My parents also decided to buy a new home shortly after we did. They used my friend, and within three weeks of searching, they found themselves a new home. That’s another $10,000 in our friend’s pocket. Oh, and did I mention my parents are about to sell their previous home, so he will make another $5,000 to $10,000 when that happens from them.

From just my family alone, our realtor will have made more than Girl Ninja makes all year as a kindergarten teacher.

That seems crazy to me. 

I mean, our buddy is a GREAT realtor. The best. That’s why we used him and this should not be taken as a knock against him. It’s not.

I just don’t think realtor commissions are justified.

Think about it like this. Say Girl Ninja and I decided to buy a $100,000 house.
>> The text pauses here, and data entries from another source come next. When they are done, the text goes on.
One subsystem of Bacillus_subtilis_subsp__subtilis_str__168_SEED_model (cdanielmachado/carveme_paper), a genome-scale metabolic model of Bacillus subtilis: 12 reactions and 12 genes.
The model file names no subsystems; reactions are grouped by the subsystem or pathway that their identifiers have in BiGG, VMH, KEGG or MetaCyc.

- NAD + L-Malate <-> NADH + Oxaloacetate + H+ in the cytosol_0. (S)-malate:NAD+ oxidoreductase (EC 1.1.1.299, 1.1.1.37), encoded by mdh or mdh.
- ATP + CoA + Citrate <-> ADP + Phosphate + Acetyl-CoA + Oxaloacetate in the cytosol_0. acetyl CoA oxaloacetate C acetyltransferase pro S carboxymethyl forming ADP phosphorylating (EC 2.3.3.8), encoded by sacB.
- H2O + Acetyl-CoA + Oxaloacetate -> CoA + H+ + Citrate in the cytosol_0. acetyl CoA oxaloacetate C acetyltransferase thioester hydrolysing (EC 2.3.3.1, 2.3.3.16, 2.3.3.3), encoded by (citA or citZ) or leuA.
- Citrate <-> H2O + cis-Aconitate in the cytosol_0. citrate hydro lyase cis aconitate forming (EC 4.2.1.3, 4.2.1.4), encoded by citB and citB.
- Isocitrate <-> H2O + cis-Aconitate in the cytosol_0. isocitrate hydro lyase cis aconitate forming (EC 4.2.1.3), encoded by citB and citB.
- ATP + CoA + Succinate <-> ADP + Phosphate + Succinyl-CoA in the cytosol_0. Succinate:CoA ligase (ADP-forming) (EC 6.2.1.5), encoded by sucD and sucC.
- Succinyl-CoA + Dihydrolipoamide <-> CoA + S-Succinyldihydrolipoamide in the cytosol_0. succinyl-CoA:enzyme N6-(dihydrolipoyl)lysine S-succinyltransferase (EC 2.3.1.61), encoded by odhB.
- Lipoamide + 3-Carboxy-1-hydroxypropyl-ThPP <-> TPP + S-Succinyldihydrolipoamide in the cytosol_0. 3-Carboxy-1-hydroxypropyl-ThPP:lipoamde (EC 1.2.4.2), encoded by odhA.
- 2-Oxoglutarate + TPP + H+ -> CO2 + 3-Carboxy-1-hydroxypropyl-ThPP in the cytosol_0. 2-Oxoglutarate:Thiamin diphosphate 2-oxidoreductase(decarboxylating (EC 1.2.4.2), encoded by odhA.
- L-Malate <-> H2O + Fumarate in the cytosol_0. S malate hydro lyase fumarate forming (EC 4.2.1.2), encoded by fumC.
- NADP + Isocitrate <-> NADPH + H+ + Oxalosuccinate in the cytosol_0. Isocitrate:NADP+ oxidoreductase (decarboxylating) (EC 1.1.1.42), encoded by icd.
- H+ + Oxalosuccinate -> CO2 + 2-Oxoglutarate in the cytosol_0. oxalosuccinate carboxy lyase 2 oxoglutarate forming (EC 1.1.1.42, 4.1.1.-), encoded by icd.

Genes: icd, sacB, odhA, odhB, mdh, sucD, sucC, fumC, citB, citA, citZ, leuA

Subsystem: Citrate cycle (TCA cycle)
rxn31327_c: Fatty-Acid Synthase | 2 H+ + R-3-hydroxypalmitoyl-acyl-carrierprotein- <-> H2O + (2E)-Hexadecenoyl-[acp] | cytosol | 2.3.1.85, 2.3.1.86, 4.2.1.61 | mtu:Rv2524c or asd:AS9A_3620 or ote:Oter_4016 | -
rxn31277_c: 2enoyl-acp reductase (c16:0) | NAD + hexadecanoyl-acp <-> (2E)-Hexadecenoyl-[acp] + NADH + H+ | cytosol | 1.3.1.9, 2.3.1.86 | mtu:Rv2524c or caba:SBC2_30110 or asd:AS9A_3620 | -
rxn31887_c: Hexadecanoyl-[Acyl-Carrier Protein:Malonyl-Coa | NADPH + H+ + (2E)-Hexadecenoyl-[acp] <-> NADP + hexadecanoyl-acp | cytosol | 1.3.1.10, 2.3.1.85 | caba:SBC2_30110 | -
rxn31324_c: Fatty-Acid Synthase | (R)-3-Hydroxydecanoyl-[acyl-carrier protein] <-> H2O + H+ + (2E)-Decenoyl-[acp] | cytosol | 2.3.1.85, 2.3.1.86, 4.2.1.58 | mtu:Rv2524c or asd:AS9A_3620 or ote:Oter_4016 | -
rxn31272_c: 2enoyl-acp reductase (c10:0) | NAD + Decanoyl-ACP <-> (2E)-Decenoyl-[acp] + NADH + 2 H+ | cytosol | 1.3.1.9, 2.3.1.86 | mtu:Rv2524c or caba:SBC2_30110 or asd:AS9A_3620 | -
rxn34709_c: Enoyl-[Acyl-Carrier-Protein] Reductase (Nadph) (N-C10:0) | NADPH + 2 H+ + (2E)-Decenoyl-[acp] <-> NADP + Decanoyl-ACP | cytosol | 1.3.1.10, 2.3.1.85 | caba:SBC2_30110 | -
rxn31321_c: Crotonoyl-[Acyl-Carrier-Protein] Hydratase | (R)-3-Hydroxybutanoyl-[acyl-carrier protein] <-> H2O + But-2-enoyl-[acyl-carrier protein] | cytosol | 4.2.1.58 | mtu:Rv2524c or asd:AS9A_3620 or ote:Oter_4016 | -
rxn31253_c: 2enoyl-acp reductase (c4:0) | NAD + Butyryl-ACP <-> But-2-enoyl-[acyl-carrier protein] + NADH + 2 H+ | cytosol | 1.3.1.9, 2.3.1.86 | mtu:Rv2524c or caba:SBC2_30110 or asd:AS9A_3620 | -
rxn34716_c: Enoyl-[Acyl-Carrier-Protein] Reductase (Nadph) (N-C4:0) | NADPH + 2 H+ + But-2-enoyl-[acyl-carrier protein] <-> NADP + Butyryl-ACP | cytosol | 1.3.1.10 | caba:SBC2_30110 | -
rxn31325_c: Fatty-Acid Synthase | D-3-Hydroxydodecanoyl-[acp] <-> H2O + (2E)-Dodecenoyl-[acp] | cytosol | 2.3.1.85, 2.3.1.86, 4.2.1.58 | mtu:Rv2524c or asd:AS9A_3620 or ote:Oter_4016 | -
rxn25749_c: Trans Dodec-2-Enoyl-[Acp] Reductase | NAD + Dodecanoyl-ACP <-> (2E)-Dodecenoyl-[acp] + NADH + 2 H+ | cytosol | 1.3.1.9, 2.3.1.86 | mtu:Rv2524c or caba:SBC2_30110 or asd:AS9A_3620 | -
rxn34710_c: Enoyl-[Acyl-Carrier-Protein] Reductase (Nadph) (N-C12:0) | NADPH + 2 H+ + (2E)-Dodecenoyl-[acp] <-> NADP + Dodecanoyl-ACP | cytosol | 1.3.1.10, 1.3.1.39, 2.3.1.85 | caba:SBC2_30110 | -

Genes: sbh:SBI_00672, pfla:Pflav_056890, mtj:J112_20430, mbo:BQ2027_MB0412, msm:MSMEG_1204, salu:DC74_5495, mtu:Rv2524c, asd:AS9A_3620, nno:NONO_c38320, asoc:CB4_02826, fre:Franean1_2941, mtv:RVBD_0214, rca:Rcas_1775, mva:Mvan_0943, pset:THL1_3625, bli:BL01325, gpo:GPOL_c23250, aoi:AORI_6599, mtv:RVBD_1550, mtc:MT2242, mpa:MAP_3601, kal:KALB_7698, tvu:AB849_006105, mtue:J114_08320, pus:CKA81_12605, ara:Arad_7497, mtu:Rv3285, mtf:TBFG_13247, mtn:ERDMAN_2751, arf:AR1Y2_3239, mtu:Rv2247, sclf:BB341_01470, aba:Acid345_0265, rer:RER_51740, ndk:I601_0570, mtu:Rv0242c, sma:SAVERM_7259, cohn:KCTCHS21_61360, sus:Acid_2442, bsd:BLASA_4409, mtu:Rv0769, mtu:Rv1350, mye:AB431_06430, cthm:CFE_0983, brw:GOP56_10450, dwd:DSCW_59070, mkr:MKOR_21940, mtu:Rv3559c, dwd:DSCW_59060, amd:AMED_4941, mtu:Rv0649, mtu:Rv2243, caba:SBC2_30110, ote:Oter_4016, ral:Rumal_2801, awa:AA650_17175, taz:TREAZ_2032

Our realtor would have provided us the same service he did for our current house, but only made $3,000 from the commissions. Fortunately for him, we bout 3.5 times that amount. The amount of work he put in would have been the same regardless of our purchase price, but he charges us $7,500 more if we buy a $$350,000 house.

Why is this not pissing off more people?

What seems logical to me is a fee for service model. Where I agree to pay $100 each time my realtor shows me a house – regardless of if I buy it or not, and a $2,000  bonus if I buy a house he has shown me. This seems much more fair. He gets paid every time he provides me a service (showing me houses or helping me purchase one). And I get to potentially save thousands (or tens of thousands) of dollars.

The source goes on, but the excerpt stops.